Sani village with its view
      The venue was the grounds opposite the village, around the tall, carved, stone pillar.  Three different troupes performed:  young women, young men and older women.   The young women wore trousers that matched the blue of their jackets, which were fancier than usual, with spangled trimmings.  The young men wore wide-legged trousers, plain black or blue with two bands of contrasting color above the cuffs, and were shirtless with open vests.
       Usually in ethnic minority clothing tradition the younger women wear the flashier, brighter, more eye-catching outfits and the older women dress in darker, duller colors with little or no embellishment.  Not this night.  The jacket of the older women was longer and over it they wore a covering bib-apron in many panels of color, with long thin tails hanging down from the waist in front.  The headdress was more elaborate, with embroidered, butterfly-shaped flaps added to the front.
       The program began with the young women dancing while embroidering cloth.  Then they did a number with the young men, playing moon guitars while the men played the long-necked, 3-string lute.  In another dance the boys didn’t play the instrument but instead waved it over their heads while they danced.  The choreography was quite vigorous and obviously well rehearsed.
the young men's troupe
       Even more impressive were the sets of the older women, who were just as energetic as the youth.  They included dances that mimed farming activities, with baskets or sickles as props.  They also danced playing moon guitars or the same Sani mouth-harp common in Shilin County.
       I can safely assume the audience of a couple dozen Party officials appreciated the show.  It was probably a normal experience for them, for entertaining important guests to make a good impression has long been a part of ethnic tradition in Yunnan.  I have experienced this myself in several remote parts of the province, when the ’important guest’ was defined as me, the first foreigner.
      My own appreciation was different.  I had just spent a day exploring the villagers’ environment, watching them work, eating their food and enjoying their company.  Now, unexpectedly, I had the bonus of observing how they entertained themselves with their traditional dances and music.  They did it for their guests this night, but in the same way they do it for themselves at festivals, weddings and other celebrations.  And they seemed to enjoy their performance even more than their audience.  
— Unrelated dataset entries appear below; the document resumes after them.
Gene lists read by software from the paper's tables and supplementary files (Rummagene). Names were converted to human gene symbols, whatever the organism studied; row order is not kept.

Genes (39): SPINT2, SLC39A1, LRRC8D, GPRC5A, STX6, TMEM87A, PPT1, WBP2, TSKU, FTH1, SPPL2A, PSAP, CTSD, GLG1, SLC26A11, ERGIC1, TMEM59, BRI3, GABARAPL2, CPD, GPNMB, RNF167, GOSR1, GRN, NPC1, ITM2B, TMEM106B, NDFIP1, HGS, TSPAN3, GINM1, ATP6V0A2, SCARB2, BPNT2, SQSTM1, LRP10, VAMP7, MYCBP, SPTLC1
Column: 12964_2023_1126_MOESM2_ESM.xlsx-HCQ_up-Unnamed_1
Caption: was the most significantly influenced by HCQ, BAFA1, CPD18, and starvation (see Additional file **2**)  Additional file 2: Table S1. Changes in the representation of PS-EVs proteins caused by autophagy modulators

Genes (8): DTX2, SNX33, TSPAN17, COL18A1, PLEKHN1, TRAF3, PLSCR3, SNX18
Column: 12964_2023_1126_MOESM2_ESM.xlsx-HCQ_down-Unnamed_1

Genes (315): EFCAB14, TMEM219, TMED9, MFAP3, RAB9A, NEK9, STX8, SLC35F2, ATP2A2, MOSPD2, HGFAC, SHC1, ADAM9, TRAF2, PI4K2A, IL4R, WBP1L, LMBRD1, PLPP3, CDC50A, TNK2, GORASP2, TM9SF1, B4GALT1, ITPRIPL2, RPS5, PLPP2, GOLM2, DNM1L, GJA1, NOTCH2, TIMP2, PTRH2, LRRC8D, RPN1, HSD17B11, LAMA3, C1GALT1C1, GABARAPL2, WWP2, STUB1, DDR1, TINAGL1, SPTLC1, SYT8, ATP6V0A2, ACKR3, ATP6V0D1, CHST14, ATP13A3, SLC38A2, LRRC59, SERINC1, TM9SF2, BCAM, APLP2, RAB18, SPINT1, GJB5, LAPTM4B, MPZL3, JAK1, LRSAM1, TMPO, SLC39A14, MFSD1, IL7R, APOB, MICB, TMX1, GALNT3, TM9SF3, GOLM1, PRXL2A, ITM2C, SLC6A15, TMEM168, IFNAR1, PRNP, DKK1, HLA-C, FAM234B, TGOLN2, F2RL1, HS2ST1, TMEM50A, USP8, PTPRS, SERPINE1, GOLIM4, GPNMB, ZDHHC21, IGF2R, STING1, TMEM54, GDF15, CD70, RDH11, PTPRF, ZDHHC20, VTI1A, SDC4, ERMP1, GOLGA5, CAV1, B3GALT6, LRRC8E, GRB2, SPPL2A, GALNT1, ADIPOR1, TMEM106B, RPS14, KIAA0319L, SIRPA, LRP1, SEMA4C, TMEM248, EREG, SNX17, FTL, TMED4, GOSR1, SLC26A11, LSS, DAAM1, SERPINH1, DGCR2, SLCO4A1, TPD52L2, VTI1B, BCAP31, PROCR, TFG, FZD1, TNFRSF21, GPRC5A, LRP6, NDFIP1, CLDN3, VAMP8, FAM3C, PSAP, NETO2, FZD6, LAMTOR1, SLC46A1, SQSTM1, LRP8, SPNS1, TNFRSF10B, SPINT2, TFRC, MUC1, PTPN23, SYT1, CMIP, PCSK9, PRKAR1A, PPT1, ANTXR1, STX12, TGFA, GPR107, LRRC8C, NPC1, ABHD12, VPS45, TAX1BP1, WDFY1, STARD3NL, TMEM87A, GLT8D1, TPBG, PCNX3, P2RX4, ACVR2A, CYB5B, LGALS8, STAM, SLC20A1, F2R, NECTIN1, HAS3, PI4K2B, LRRC8A, TMED10, DIPK2A, CPD, PPIB, MMP14, NCOA4, SGCE, LTBR, CALCOCO2, SPART, TMED7, SLC20A2, SNX3, WBP2, PGRMC1, PLD3, FTH1, APP, STEAP3, OSMR, SRSF9, VAPA, VAV3, SCARB2, LAMP2, SLC43A2, RABAC1, CANT1, SORT1, MGST2, HGS, GDE1, DHCR24, AREG, SGMS2, FGFBP1, GLG1, DAG1, ATRN, ILF3, MGRN1, TM9SF4, PLEKHB2, STX6, CXADR, RNF167, TGFBR2, ANKRD46, HLA-E, ACVR1B, LRP5, KCNK1, LRP10, SNX27, B3GNT5, AXL, FCGRT, DCBLD2, BMPR1A, ERLIN1, CAMK2D, SERINC3, KIDINS220, TMEM184B, ADAM10, TBC1D15, CTSD, GPC1, MFSD2A, RNF149, STX10, PRSS8, NRSN2, ERGIC1, BPNT2, ITM2B, RAB4B, SPRYD7, IFNGR1, TNIP1, OCLN, ECE1, HS6ST2, WLS, PLAUR, IL10RB, FLOT1, SLC35B2, EMD, MET, SCAMP3, CRIM1, LGALS3BP, GINM1, ATP2C1, ITCH, CCAR2, SLC61A1, GLIPR1, BAG3, MYCBP, SFT2D2, RETREG2, TNFRSF1A, ACP2, QSOX2, B4GALT4, GRN, NRP1, ERGIC3, TMEM59, BRI3, IL13RA1, ITFG1, RAB4A, ACSL3, TOM1L2, VAMP7, LAMP1, TBK1, PACC1, TSPAN3, ARFRP1, SLC1A3, SLC39A1, FRRS1, LDLR, SEMA4B, PTTG1IP
Column: 12964_2023_1126_MOESM2_ESM.xlsx-BAFA1_up-Unnamed_1

Genes (12): COL12A1, MYO1B, PPFIBP1, NIBAN1, ARHGAP18, TXNIP, COL18A1, KIF23, HSPG2, RACGAP1, SSBP1, ARHGEF1
Column: 12964_2023_1126_MOESM2_ESM.xlsx-BAFA1_down-Unnamed_1

Genes (116): CTSV, RPS14, GGH, CTSH, BKGD, ILF3, ARG1, ANXA7, GCHFR, OIT3, KLK5, BLMH, HAL, CSTA, PRDX4, RPS13, TGM3, CDSN, SERPINB8, RPS12, GC, HNRNPA0, SDR9C7, HABP2, TGM5, GCA, F13A1, DCD, PSMB4, MUC5B, ALOX12B, VAV3, MVP, GAA, HNRNPUL1, SNRPD2, SERPIND1, SERPINB7, CAPNS2, TPR, C9, HEXB, PTGS1, AFP, SERPINB12, EEF1B2, PLG, TOR1AIP1, ASAH1, FLG, PURB, ARSA, ECM1, PIP, DTD1, AGL, MYCBP, SERPINA12, PURA, SRSF9, KLK8, DERA, FLOT1, HEXA, CASP14, SERPINF2, ALOXE3, FBLN1, RPS8, GSDMA, ITIH2, HNRNPD, MDH2, AZGP1, PSPC1, TUBB1, SERPINH1, LRRC59, FN1, LRSAM1, NME3, SRI, FLOT2, ANXA4, RPLP2, CLEC3B, STS, VTN, TGM1, RPL5, SGSH, CCAR2, NAGA, KHSRP, PSMA3, FZD1, GDF15, SRSF3, NEU2, SERPINB2, PSME3, CAMK2D, HRNR, ZG16B, ALDH16A1, EIF6, SNRNP70, CAT, GLB1, PLBD1, LRRC8D, PRCP, BPIFA1, CDA, GUSB, UFD1
Column: 12964_2023_1126_MOESM2_ESM.xlsx-CPD18_up-Unnamed_1

Genes (179): PFKM, PDE8A, ARL13B, ARL15, TSPAN17, GNG10, SMC3, PSMC1, AIDA, SNX11, UNC5B, MOB3A, MFSD2A, ADD3, BASP1, TMC6, MAP4K4, RGS12, STC1, DDR1, APOE, RP2, PRRG4, CCNY, ELFN2, CASK, UBXN1, KIF2A, EDIL3, MARCKS, B2M, TXNDC17, DLL1, RIPOR1, ITPK1, KCTD9, ACVR2A, ACKR3, AURKB, ARHGAP39, FRMD6, TRMT112, C2CD5, PDAP1, NUCB2, EXOC6B, ADD2, MINK1, SLC9A1, PDCD10, SLC29A2, SPART, TWF1, STK24, SLC12A6, TNFAIP2, MCC, TUBB6, CLCA2, RASAL2, KLC2, NTPCR, ENG, IL4R, STK26, PLOD3, TRIP12, CPNE8, NHERF2, TANC1, IFNGR1, BMP1, LONP1, STOML2, OLFML2A, DDX18, DENND2D, SLC22A5, COPZ1, PCOLCE2, NHERF1, C12orf57, FBXO17, MYO10, YWHAE, PLCB4, PDGFC, FBXW11, CSNK2B, UMPS, PMVK, PARD3, MYO1B, ANK3, TMEM79, EXOC2, GIPC1, LUC7L2, RASA1, TGFBR2, MARVELD3, EXOC8, OCRL, TMED7, WDR45B, MIB1, JAK2, RIT1, TIPE1, PIR, C1orf198, IL17RA, ARVCF, MFAP3, OBSL1, STK38L, GJC1, HS2ST1, CDH3, PDIA4, CDC42SE1, LDLR, NHSL3, MEAK7, LMAN1, GJB3, RBM39, NETO2, ZFYVE19, B3GNT5, CCM2, CYRIB, DTX4, PTPN6, PLXNB2, TPT1, CELSR2, PLEKHA5, NUP98, SEMA4C, DTX2, TP53BP2, MPP2, SYK, ATP2B1, PLEKHF2, SNAP23, CCNB1, CTNNA1, MYO1D, EPB41L2, SOWAHC, PHACTR4, PALS2, PLEKHB2, COL18A1, TMED2, SMURF2, NME1, PHLDA3, GPR87, TXNIP, PPP2R5D, BCL2L12, RFTN1, SLCO3A1, TSPAN10, TTC7B, RNF149, NRG1, RCN1, PLK1, CAB39, PPP3R1, EFR3A, LAPTM4B, KIAA2013, STK39, TNIK
Column: 12964_2023_1126_MOESM2_ESM.xlsx-CPD18_down-Unnamed_1

Genes (9): ARPC5L, COPS4, MMP13, DCTD, DCTN2, EEF1B2, ARHGDIB, LGALS3BP, SLCO4A1
Column: 12964_2023_1126_MOESM2_ESM.xlsx-starv_up-Unnamed_1

Genes (105): APOB, HABP2, ETFB, GPM6A, SERPINC1, THBS4, PLVAP, MGAT5, MASP1, COL6A1, PLTP, COMP, HNRNPM, SERPIND1, FMOD, GCA, HTRA1, PLG, SERPINF2, ATL2, APOC2, COL9A1, ITIH2, AFP, HSPG2, MVP, F13A1, APOA4, LGALSL, BCLAF1, ATP6AP2, CAST, SLC25A5, RAB3GAP1, DHCR7, MAPRE2, COL12A1, ALDH1A1, IGFBP2, PHB2, C5, RGN, VTN, RBP4, HNRNPA0, PLEK, STC1, ETFA, DHRS11, LDLR, ITIH1, AHSG, GAL, APOH, GC, SRI, STOML2, SERPINH1, CORO1A, PDIA6, CCDC47, KNG1, THBS1, TUBB1, USO1, POSTN, A2M, TFPI2, OLFML2A, ITIH3, NUCB1, ANGPTL3, MASP2, PPID, CAPNS1, OIT3, NCEH1, SYAP1, FERMT3, COL18A1, DKK1, TGFBI, SERPINF1, TMEM43, CLEC11A, F10, GSTA5, F5, F2, PDGFC, ITGB3, F2RL3, LUM, ITIH4, GLG1, HGFAC, TUFM, C9, FIS1, GSN, THADA, ANXA4, TSKU, CHST14, TSPAN17
Column: 12964_2023_1126_MOESM2_ESM.xlsx-starv_down-Unnamed_1

Paper: PMC10210466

       Nine years later, following dramatic increases in tourism, the harmony and mutual appreciation that characterized the atmosphere then has reportedly been altered by the introduction of hassling and hustling.  But one first impression I had, reinforced with my return, will surely endure.  In deciding where to make their homes, whether among the pillars of Stone Forest County or the hills and lakes of Puzhehei, the Sani certainly choose enchanting landscapes.